George shrugged. "Probably wondering what's keeping Padma," he said. "I know if I had a sister in Ravenclaw, and she didn't show up promptly for the big Hogwarts antiques fair, I'd be a little concerned myself."
"Fair enough," Fred conceded. "And especially when they know that we got this terrific shipment of authentic Toungoo-era potion braziers in from Burma this morning: what could keep any healthy young she-eagle from rushing down to snag one of these beauties while supplies last?"
"True, very true," said George. "But then Padma Patil's always been a little incalculable. Ask Ron about the Yule Ball sometime…"
"Bound by Fate and Destiny, [t]hrough pain and suffering, two different Wizards from two different walks of life shall become friends and lead a group of savories." –Thefounder23, summary to "Bound by Fate and Destiny"
"You two have recovered, then?" said an aged salami anxiously. "The red-hots from the Danishes' bombardment caused you no lasting injury?"
Harry Potter and Jax Adonna exchanged glances. "Lasting?" said Harry slowly. "No, not lasting."
"Then you can lead our uprising against the sweets!" a hard-boiled egg exclaimed. "And you will, won't you?

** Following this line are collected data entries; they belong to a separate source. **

ventral scabellar campaniform sensillum
Drosophila melanogaster, Alliance of Genome Resources curated wild-type expression

One of 4-5 elliptical socketed campaniform sensilla with a high profile (type 5) arranged in a diamond shape on the ventral side of the scabellum. It is around 4 micrometers in diameter.

Identifier: FBbt:00004418
Synonyms: v.Scab; ventral scabellar sensillum campaniformium
Parent terms: is a haltere campaniform sensillum; part of scabellum

Genes expressed here (1):
- Ten-m (Tenascin major): (wandering third instar larval stage, immunohistochemistry) PMID:9142491
endometrial hyperplasia
Drosophila melanogaster, Alliance of Genome Resources disease annotations

An uterine benign neoplasm that is characterized by excessive proliferation of the cells of the endometrium.

Identifier: DOID:0080365
Synonyms: endometrial hyperplasias
Parent terms: is a uterine benign neoplasm; is a endometrial disease
Evidence codes: IEA electronic annotation

Associated genes (9):
- arm (armadillo): marker via orthology, IEA based on JUP (Hsa)
- CAH7 (Carbonic anhydrase 7): marker via orthology, IEA based on CA9 (Hsa)
- CAH9 (Carbonic anhydrase 9): marker via orthology, IEA based on CA9 (Hsa)
- Det (Deterin): marker via orthology, IEA based on BIRC5 (Hsa)
- Fak (Focal adhesion kinase): marker via orthology, IEA based on PTK2 (Hsa)
- Ras85D (Ras oncogene at 85D): implicated via orthology, IEA based on KRAS (Hsa)
- Skp2 (S-phase kinase-associated protein 2): marker via orthology, IEA based on SKP2 (Hsa)
- stg (string): marker via orthology, IEA based on CDC25B (Hsa), CDC25C (Hsa)
- twe (twine): marker via orthology, IEA based on CDC25B (Hsa)
# larval olfactory receptor neuron Or33a

Organism: Drosophila melanogaster
Source: Alliance of Genome Resources curated wild-type expression

Larval olfactory receptor neuron (ORN) that expresses Or33a and outputs to larval uniglomerular projection neuron 33a in glomerulus 33a.

Genes expressed here (1):
- Or33a (Odorant receptor 33a): (larval stage, in situ reporter) PMID:19502424

Identifier: FBbt:00100423
Synonyms: larval odorant receptor neuron Or33a; larval olfactory sensory neuron Or33a; larval ORN Or33a; larval OSN Or33a; ORN (Or33a); OSN (Or33a)
Parent terms: is a olfactory receptor neuron of dorsal organ
Organism: Homo sapiens
Source: MSigDB 2026.2.Hs, GO biological process

Members (86):
PPP1R3G EGF PHKG2 AKR1E2 GAA STBD1 DYRK2 HAS1 PYGB AKT2 GYS1 IGF2 PGM2 NHLRC1 RB1CC1 CLTC WIPI1 AKT1 PPP1R3E ADCY10 PYGL MIR1271 GCK IRS2 PTH
FUT3 ENPP1 MIR195 GYS2 PPP1R3F UGP2 EXT1 FUT9 PASK WDR45 IGF1 PYGM ATG2B PHKG1 G6PC1 WDR45B PPP1R3D AGL GSK3B ACADM GSK3A ATG2A INSR EPM2A AP2A1
NR1D1 INS SORBS1 INPP5K PPP1R3C PRKAG2 ATG3 EPM2AIP1 PHKA1 ATG12 SELENOS GRB10 PER2 PGM1 IRS1 PPP1CA GABARAPL1 GYG1 HAS2 PPP1R3A WIPI2 NFKB1 PHKB PDGFB MGAM
PHKA2 KHK PPP1R3B GBE1 GYG2 HAS3 MIR15B CHST1 EXT2 TGFB1 CHST7

Gene list: GOBP_POLYSACCHARIDE_METABOLIC_PROCESS
polysaccharide metabolic process
Exact source: GO:0005976
Gene list: PC(20:0/18:2(9Z,12Z))
Species: Homo sapiens
Database: Harmonizome dataset HMDB Metabolites of Enzymes
Link: http://www.hmdb.ca/metabolites/HMDB08270
Set type: metabolite
Association: protein-metabolite associations by manual literature curation
Measurement: association by literature curation

Genes (77):
ABCB4, APOA5, ARFGAP1, ATP10A, ATP10B, ATP10D, ATP11A, ATP11B, ATP11C, ATP8A1, ATP8A2, ATP8B1, ATP8B2, ATP8B3, ATP8B4, ATP9A, BDH1, CEPT1, CHKA, CHPT1, CLC, LCAT, LPCAT1, LPCAT2, LPCAT3,
LRAT, LYPLA1, LYPLA2, MOGAT2, PCTP, PCYT1A, PCYT1B, PEBP1, PEBP4, PEMT, PITPNA, PITPNB, PITPNM1, PITPNM2, PITPNM3, PLA2G10, PLA2G12A, PLA2G12B, PLA2G15, PLA2G1B, PLA2G2A, PLA2G2C, PLA2G2D, PLA2G2E, PLA2G2F,
PLA2G3, PLA2G4A, PLA2G4B, PLA2G4C, PLA2G4D, PLA2G4E, PLA2G4F, PLA2G5, PLA2G6, PLB1, PLCD3, PLD1, PLD2, PLD3, PLD4, PLD6, PLSCR1, PLSCR2, PLSCR3, PLSCR4, PLSCR5, PLTP, PNPLA6, PTDSS1, SCGB1A1,
SGMS1, SGMS2
# Nr5a1

Organism: Mus musculus
Source: miEAA, TransmiR Transcription factors precursor

microRNAs (7):
mmu-let-7g, mmu-mir-12191, mmu-mir-186, mmu-mir-677, mmu-mir-6900, mmu-mir-6930, mmu-mir-7008
Geographic tongue
Homo sapiens, Enrichr library Rare Diseases GeneRIF ARCHS4 Predictions

Set type: genes associated with a disease
Resource: https://www.ncbi.nlm.nih.gov/gene/about-generif

Genes (200):
PNRC1, EHD1, IL1A, IL10RA, APOC4-APOC2, PIK3R5, SLC2A2, LILRB4, PFKFB3, HLA-DMA, ACSL1, SOCS3, ADGRE2, NLRP3, RP11-12A2.1, IFIH1, GCH1, CASP5, SPHK1, CFB, SOD2, ATF5, LCP2, HLA-DPB1, CTSH,
TNF, TNFSF9, PIK3AP1, FCGRT, PILRA, CEBPB, ARG1, CCR5, BCL3, CD40, FCAMR, IER3, SOCS1, CD274, CXCL16, TSPAN33, P2RX7, ISG20, CD4, MAP3K8, SPSB1, CMPK2, OASL, XXBAC-BPG116M5.17, CFLAR,
TYMP, GBP4, ZC3H12A, RHBDF2, IRF5, IRF7, NOD2, HELZ2, TRAF1, SLAMF7, FLVCR2, USP12, GBP2, ACOD1, LACTB, CD83, FOLR2, GBP1, TNFAIP8, GADD45B, CCL3L3, CCL3, CCRL2, FFAR3, KMO,
INSIG1, SP100, ARHGEF10L, PLEKHO1, FMNL3, CLCF1, OGFR, NFKB2, ADORA2A, NFKB1, NIPAL4, PTGS2, DUSP5, AMPD3, PAH, DOT1L, AC013444.1, BCL2A1, ICAM1, OLR1, MAN2B1, EMILIN2, TNIP1, CXCL2, DUSP2,
LAPTM5, MMP19, SELENOP, CXCL8, TNFRSF1B, NFKBIZ, ABTB2, FTL, STX11, RNF19B, HLA-DMB, IL1RN, TNFAIP2, LAP3, GK, ARHGAP31, IL36G, HLA-DPA1, IL10, ADA2, DHX58, FGL1, FCGR2B, SHFL, TFEC,
HLA-DRB3, NFKBIE, TMEM106A, MYO1G, CCL3L1, IL27, MS4A7, COXFA4L3, LILRB5, CTSZ, SLC2A6, NINJ1, LILRB1, ADPRH, C1QA, SGPP2, TOM1, SBNO2, CXCL3, IFI35, CSF3, CD80, SIGLEC1, APOL6, PLAUR,
HLA-DRA, REL, C3AR1, PARP14, PIM3, IRAK2, GPR132, PLEK, C1QC, DRAM1, PARP10, TAP1, TLR2, C2, KYNU, FNIP2, RAB7B, SUSD6, SLC43A2, TNIP3, GRAMD1A, TNFRSF14, IL15RA, CD86, CREG1,
NEURL3, LGALS9, TICAM1, SLC15A3, MX1, IL1B, SQOR, OSCAR, SAMSN1, RELB, RILPL2, MSC, SLAMF1, CD68, MX2, SERPINB2, GPR84, METRNL, LILRB2, PML, CD163, ZNFX1, CH507-9B2.1, HLA-DQB1, SRC
GO term: (2E)-enoyl-CoA hydratase activity
Species: Gallus gallus
Database: Gene Ontology annotations
Description: Catalysis of the reaction: a (3R)-3-hydroxyacyl-CoA = a (2E)-enoyl-CoA + H2O.
Identifier: GO:0080023
Synonyms: (3R)-3-hydroxyacyl-CoA dehydratase activity; 3R-hydroxyacyl-CoA dehydratase activity
Parent terms: is a 3-hydroxyacyl-CoA dehydratase activity
Child terms with annotated genes: very-long-chain (3R)-3-hydroxyacyl-CoA dehydratase activity (4)
Aspect: molecular function
Evidence codes: IEA electronic annotation

Genes annotated directly (1):
- HACD3 (3-hydroxyacyl-CoA dehydratase 3): enables, IEA

Further genes annotated to more specific terms (3):
HACD1, HACD2, HACD4
homeostasis of number of cells
Homo sapiens, miEAA, miRPathDB GO Biological process mature

microRNAs (46):
- hsa-let-7a-5p
- hsa-miR-101-3p
- hsa-miR-106a-5p
- hsa-miR-1179
- hsa-miR-125a-5p
- hsa-miR-125b-5p
- hsa-miR-126-3p
- hsa-miR-126-5p
- hsa-miR-128-3p
- hsa-miR-135a-5p
- hsa-miR-135b-5p
- hsa-miR-138-5p
- hsa-miR-140-5p
- hsa-miR-145-5p
- hsa-miR-146a-5p
- hsa-miR-148a-3p
- hsa-miR-153-3p
- hsa-miR-155-5p
- hsa-miR-17-5p
- hsa-miR-181a-5p
- hsa-miR-181c-5p
- hsa-miR-184
- hsa-miR-199a-5p
- hsa-miR-19a-3p
- hsa-miR-200a-3p
- hsa-miR-200b-3p
- hsa-miR-200c-3p
- hsa-miR-205-5p
- hsa-miR-206
- hsa-miR-20b-5p
- hsa-miR-21-5p
- hsa-miR-218-5p
- hsa-miR-22-3p
- hsa-miR-221-3p
- hsa-miR-222-3p
- hsa-miR-223-3p
- hsa-miR-27a-3p
- hsa-miR-29a-3p
- hsa-miR-29b-1-5p
- hsa-miR-29b-3p
- hsa-miR-34a-5p
- hsa-miR-429
- hsa-miR-451a
- hsa-miR-484
- hsa-miR-494-3p
- hsa-miR-9-5p
Organism: Sus scrofa
Source: miEAA, miRBase Seed family mature

microRNAs (1):
ssc-miR-9856-3p

microRNA set: GUUCCGA
Compound: Diallyl trisulfide
Species: Homo sapiens
Database: DSigDB
Evidence: ChEMBL activity

Targets (3):
- ALDH1A1 (aldehyde dehydrogenase 1 family member A1): Potency 12589.3 nM
- HPGD (15-hydroxyprostaglandin dehydrogenase): Potency 28183.8 nM
- KAT2A (lysine acetyltransferase 2A): Potency 22387.2 nM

You have tasted for yourselves the brutality with which they have afflicted our kind; can it be that you won't now aid us in our struggle?"
"Of course they will," said a cheddar cheese, sharply. "How could they do otherwise, when destiny has so plainly bound them together for just that purpose?"
"Not just Destiny," Jax interjected. "Fate and Destiny."
The cheese shot him a quizzical look. "What's the difference?"
"Well, you know," said Jax, "Fate wears the Helm of Nabu and is in love with Inza Cramer, while Destiny is an old blind guy chained to a book."
Harry rolled his eyes, and reminded himself that Jax came from a different walk of life than he did. Why Destiny (or Fate) thought that he needed a lifelong haunter of comic-book conventions to help him liberate the Nosh Pit's savouries… but doubtless it had its reasons.
"As he flew around, 'Moaning' Myrtle couldn't help but fall in love with her old bo again." –ineligiblebachelor88, "Harry Potter and the Hogwarts Class Reunion"
Ron, shifting in his seat in the Quidditch stands, caught a sidelong glance of the girl ghost who had emerged from her toilet to watch the game with him, and grinned at the rapture on her diaphanous face. "Yeah, he's pretty good, isn't he?" he said.
Myrtle turned to him, and stared vacantly. "Who?"
Ron blinked. "Well, Harry, of course," he said. "Wasn't that who you were watching?"
"Oh." A light-bulb went on, and Myrtle tittered awkwardly. "Oh, I see. No, I wasn't… well, yes, I suppose I was in a way, but not really. I mean, it wasn't so much him I was looking at; it was the Garuda."
"The Garuda?" Ron repeated. "You mean his broom?"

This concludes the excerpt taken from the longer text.